Com’è noto, sostengo da tempo che in Italia ci sono almeno due destre; la prima – quella berlusconiana – è populista; la seconda – quella di Monti – è più moderata, per certi versi “europea” Il centro (quello composto dai moderati, termine spesso usato a sproposito) fa parte della coalizione guidata da Pier Luigi Bersani. A dispetto delle strategie di auto-legittimazione del prof. Monti e dei montiani.

Oggi però abbiamo assistito a un tentativo più deciso, da parte di Monti, di cambiare tono argomentativo, adottando una strategia comunicativa che tende ad avvicinare la sua coalizione di destra moderata a quella populista di Berlusconi. Abbandonati i toni moderati ed europei, Monti ha attaccato il suo avversario (il Pd) accusandolo di essere nato nel 1921 (cioè di essere il vecchio Partito Comunista, che ha comunque il merito di avere prima combattuto insieme ai Popolari per liberare il Paese dalla dittatura e poi per contrastare il terrorismo, giova ricordarlo). La strategia di delegittimazione attraverso la pratica della negativizzazione dell’avversario non è insolita nelle destre populiste; lo è molto meno nelle destre moderne ed europee: Monti si allontana, così, dai gollisti francesi, dai Conservatori britannici e nordeuropei e così via.
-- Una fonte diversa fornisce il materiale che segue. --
# Amino acid metabolism > biosynthesis > shikimate family > shikimate pathway > 3-dehydroquinate dehydratase and shikimate dehydrogenase

Organism: Medicago truncatula
Source: MapMan bin assignment (PLAZA 5.0)

Genes assigned to this bin (2):
- Medtr4g090620
- Medtr7g114190

Identifier: 4.1.5.1.3
Parent terms: is a Amino acid metabolism > biosynthesis > shikimate family > shikimate pathway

Un bel colpo alla credibilità europea del presidente uscente. Frase offensiva, prima di tutto per la sua intelligenza, come ha giustamente detto Dario Franceschini. Monti sceglie così una strategia “berlusconiana”, insolita e inattesa. Che sia questo il vero volto del professore? O si tratta della strategia comunicativa che gli è stata consigliata?

Resta la sorpresa di un Monti aggressivo, populista e talvolta demagogico. Uno spettacolo comunque triste per una destra italiana che cominciava ad acquisire una sua dignità.

Dall’altra parte, Renzi e Bersani insieme, a mostrare un linguaggio e uno stile profondamente diversi.

La deriva comunicativa montiana ferisce innanzitutto i moderati e tradisce la vocazione europea che lo schieramento del presidente del consiglio uscente aveva così fortemente evocato nelle settimane passate. Dopo la civiltà del confronto televisivo fra lo stesso Monti e Stefano Fassina, si tratta di un passo indietro. Da parte di Scelta Civica. Peccato. Peccato perché, al di là delle posizioni, in molti avevamo sperato in una comunicazione politica più serena, in un confronto combattuto ma rispettoso dell’avversario. Peccato.

Ma in fondo è anche un elemento di chiarezza. Ora infatti è chiarissima la differenza fra chi (come Monti e Berlusconi) fa solo propaganda e chi (come Bersani) ha risposte e programmi per il Paese.